* **Exercise directions**
Taking the first line of the listing as the start and the line containing "(2) 1-(5-Phospho-D-ribosyl)-ATP <=>" as the end, reproduce everything in between exactly, both ends included.

* **Information provided**
Reaction sequence 8
(1) 5-Phospho-alpha-D-ribose 1-diphosphate <=> 1-(5-Phospho-D-ribosyl)-ATP. 1-(5-Phospho-D-ribosyl)-ATP + Diphosphate <=> ATP + 5-Phospho-alpha-D-ribose 1-diphosphate (R01071, EC 2.4.2.17). Catalysed by ATP phosphoribosyltransferase: hisG (ECDH10B_2167).
(2) 1-(5-Phospho-D-ribosyl)-ATP <=> Phosphoribosyl-AMP. 1-(5-Phospho-D-ribosyl)-ATP + H2O <=> Phosphoribosyl-AMP + Diphosphate (R04035, EC 3.6.1.31). Catalysed by phosphoribosyl-AMP cyclohydrolase / phosphoribosyl-ATP pyrophosphohydrolase: hisI (ECDH10B_2174).
(3) Phosphoribosyl-AMP <=> 5-(5-Phospho-D-ribosylaminoformimino)-1-(5-phosphoribosyl)-imidazole-4-carboxamide. Phosphoribosyl-AMP + H2O <=> 5-(5-Phospho-D-ribosylaminoformimino)-1-(5-phosphoribosyl)-imidazole-4-carboxamide (R04037, EC 3.5.4.19). Catalysed by phosphoribosyl-AMP cyclohydrolase / phosphoribosyl-ATP pyrophosphohydrolase: hisI.
(4) 5-(5-Phospho-D-ribosylaminoformimino)-1-(5-phosphoribosyl)-imidazole-4-carboxamide <=> N-(5'-Phospho-D-1'-ribulosylformimino)-5-amino-1-(5''-phospho-D-ribosyl)-4-imidazolecarboxamide (R04640, EC 5.3.1.16). Catalysed by phosphoribosylformimino-5-aminoimidazole carboxamide ribotide isomerase: hisA (ECDH10B_2172).
(5) N-(5'-Phospho-D-1'-ribulosylformimino)-5-amino-1-(5''-phospho-D-ribosyl)-4-imidazolecarboxamide <=> D-erythro-1-(Imidazol-4-yl)glycerol 3-phosphate. N-(5'-Phospho-D-1'-ribulosylformimino)-5-amino-1-(5''-phospho-D-ribosyl)-4-imidazolecarboxamide + L-Glutamine <=> D-erythro-1-(Imidazol-4-yl)glycerol 3-phosphate + 1-(5'-Phosphoribosyl)-5-amino-4-imidazolecarboxamide + L-Glutamate (R04558, EC 4.3.2.10). Catalysed by imidazole glycerol-phosphate synthase subunit HisF: hisF (ECDH10B_2173); imidazole glycerol-phosphate synthase subunit HisH: hisH (ECDH10B_2171).
(6) D-erythro-1-(Imidazol-4-yl)glycerol 3-phosphate <=> 3-(Imidazol-4-yl)-2-oxopropyl phosphate. D-erythro-1-(Imidazol-4-yl)glycerol 3-phosphate <=> 3-(Imidazol-4-yl)-2-oxopropyl phosphate + H2O (R03457, EC 4.2.1.19). Catalysed by imidazoleglycerol-phosphate dehydratase / histidinol-phosphatase: hisB (ECDH10B_2170).
(7) 3-(Imidazol-4-yl)-2-oxopropyl phosphate <=> L-Histidinol phosphate. L-Histidinol phosphate + 2-Oxoglutarate <=> 3-(Imidazol-4-yl)-2-oxopropyl phosphate + L-Glutamate (R03243, EC 2.6.1.9). Catalysed by histidinol-phosphate aminotransferase: hisC (ECDH10B_2169).
(8) L-Histidinol phosphate <=> L-Histidinol. L-Histidinol phosphate + H2O <=> L-Histidinol + Orthophosphate (R03013, EC 3.1.3.15). Catalysed by imidazoleglycerol-phosphate dehydratase / histidinol-phosphatase: hisB.
(9) L-Histidinol <=> L-Histidinal. L-Histidinol + NAD+ <=> L-Histidinal + NADH + H+ (R03012, EC 1.1.1.23). Catalysed by histidinol dehydrogenase: hisD (ECDH10B_2168).
(10) L-Histidinal <=> L-Histidine. L-Histidinal + H2O + NAD+ <=> L-Histidine + NADH + H+ (R01163, EC 1.1.1.23). Catalysed by histidinol dehydrogenase: hisD.

Reaction sequence 9
(1) UDP-N-acetyl-alpha-D-glucosamine <=> UDP-3-O-(3-hydroxytetradecanoyl)-N-acetylglucosamine. (3R)-3-Hydroxytetradecanoyl-[acyl-carrier protein] + UDP-N-acetyl-alpha-D-glucosamine <=> Acyl-carrier protein + UDP-3-O-(3-hydroxytetradecanoyl)-N-acetylglucosamine (R04567, EC 2.3.1.129). Catalysed by UDP-N-acetylglucosamine acyltransferase: lpxA (ECDH10B_0161).
(2) UDP-3-O-(3-hydroxytetradecanoyl)-N-acetylglucosamine <=> UDP-3-O-(3-hydroxytetradecanoyl)-D-glucosamine. UDP-3-O-(3-hydroxytetradecanoyl)-N-acetylglucosamine + H2O <=> UDP-3-O-(3-hydroxytetradecanoyl)-D-glucosamine + Acetate (R04587, EC 3.5.1.108). Catalysed by UDP-3-O-[3-hydroxymyristoyl] N-acetylglucosamine deacetylase: lpxC (ECDH10B_0078).
(3) UDP-3-O-(3-hydroxytetradecanoyl)-D-glucosamine <=> UDP-2,3-bis(3-hydroxytetradecanoyl)glucosamine. UDP-3-O-(3-hydroxytetradecanoyl)-D-glucosamine + (3R)-3-Hydroxytetradecanoyl-[acyl-carrier protein] <=> UDP-2,3-bis(3-hydroxytetradecanoyl)glucosamine + Acyl-carrier protein (R04550, EC 2.3.1.191). Catalysed by UDP-3-O-[3-hydroxymyristoyl] glucosamine N-acyltransferase: lpxD (ECDH10B_0159).
(4) UDP-2,3-bis(3-hydroxytetradecanoyl)glucosamine <=> Lipid X. UDP-2,3-bis(3-hydroxytetradecanoyl)glucosamine + H2O <=> UMP + Lipid X (R04549, EC 3.6.1.54). Catalysed by UDP-2,3-diacylglucosamine hydrolase: lpxH (ECDH10B_0480).
(5) UDP-2,3-bis(3-hydroxytetradecanoyl)glucosamine + Lipid X <=> Lipid A disaccharide. UDP-2,3-bis(3-hydroxytetradecanoyl)glucosamine + Lipid X <=> UDP + Lipid A disaccharide (R04606, EC 2.4.1.182). Catalysed by lipid-A-disaccharide synthase: lpxB (ECDH10B_0162).
(6) Lipid A disaccharide <=> 2,3,2'3'-Tetrakis(3-hydroxytetradecanoyl)-D-glucosaminyl-1,6-beta-D-glucosamine 1,4'-bisphosphate. ATP + Lipid A disaccharide <=> ADP + 2,3,2'3'-Tetrakis(3-hydroxytetradecanoyl)-D-glucosaminyl-1,6-beta-D-glucosamine 1,4'-bisphosphate (R04657, EC 2.7.1.130). Catalysed by tetraacyldisaccharide 4'-kinase: lpxK (ECDH10B_0985).
(7) 2,3,2'3'-Tetrakis(3-hydroxytetradecanoyl)-D-glucosaminyl-1,6-beta-D-glucosamine 1,4'-bisphosphate <=> 3-Deoxy-D-manno-octulosonyl-lipid IV(A). 2,3,2'3'-Tetrakis(3-hydroxytetradecanoyl)-D-glucosaminyl-1,6-beta-D-glucosamine 1,4'-bisphosphate + CMP-3-deoxy-D-manno-octulosonate <=> 3-Deoxy-D-manno-octulosonyl-lipid IV(A) + CMP (R04658, EC 2.4.99.12). Catalysed by 3-deoxy-D-manno-octulosonic-acid transferase: kdtA (ECDH10B_3815).
(8) 3-Deoxy-D-manno-octulosonyl-lipid IV(A) <=> KDO2-lipid IVA. 3-Deoxy-D-manno-octulosonyl-lipid IV(A) + CMP-3-deoxy-D-manno-octulosonate <=> KDO2-lipid IVA + CMP (R05074, EC 2.4.99.13). Catalysed by 3-deoxy-D-manno-octulosonic-acid transferase: kdtA.
(9) KDO2-lipid IVA <=> Lauroyl-KDO2-lipid IV(A). Dodecanoyl-[acyl-carrier protein] + KDO2-lipid IVA <=> Lauroyl-KDO2-lipid IV(A) + Acyl-carrier protein (R05146, EC 2.3.1.241). Catalysed by Kdo2-lipid IVA lauroyltransferase/acyltransferase: lpxL (ECDH10B_1125).
(10) Lauroyl-KDO2-lipid IV(A) <=> KDO2-lipid A. Tetradecanoyl-[acp] + Lauroyl-KDO2-lipid IV(A) <=> KDO2-lipid A + Acyl-carrier protein (R05075, EC 2.3.1.243). Catalysed by lauroyl-Kdo2-lipid IVA myristoyltransferase: lpxM (ECDH10B_1996).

* **Task solution**
Reaction sequence 8
(1) 5-Phospho-alpha-D-ribose 1-diphosphate <=> 1-(5-Phospho-D-ribosyl)-ATP. 1-(5-Phospho-D-ribosyl)-ATP + Diphosphate <=> ATP + 5-Phospho-alpha-D-ribose 1-diphosphate (R01071, EC 2.4.2.17). Catalysed by ATP phosphoribosyltransferase: hisG (ECDH10B_2167).
(2) 1-(5-Phospho-D-ribosyl)-ATP <=> Phosphoribosyl-AMP. 1-(5-Phospho-D-ribosyl)-ATP + H2O <=> Phosphoribosyl-AMP + Diphosphate (R04035, EC 3.6.1.31). Catalysed by phosphoribosyl-AMP cyclohydrolase / phosphoribosyl-ATP pyrophosphohydrolase: hisI (ECDH10B_2174).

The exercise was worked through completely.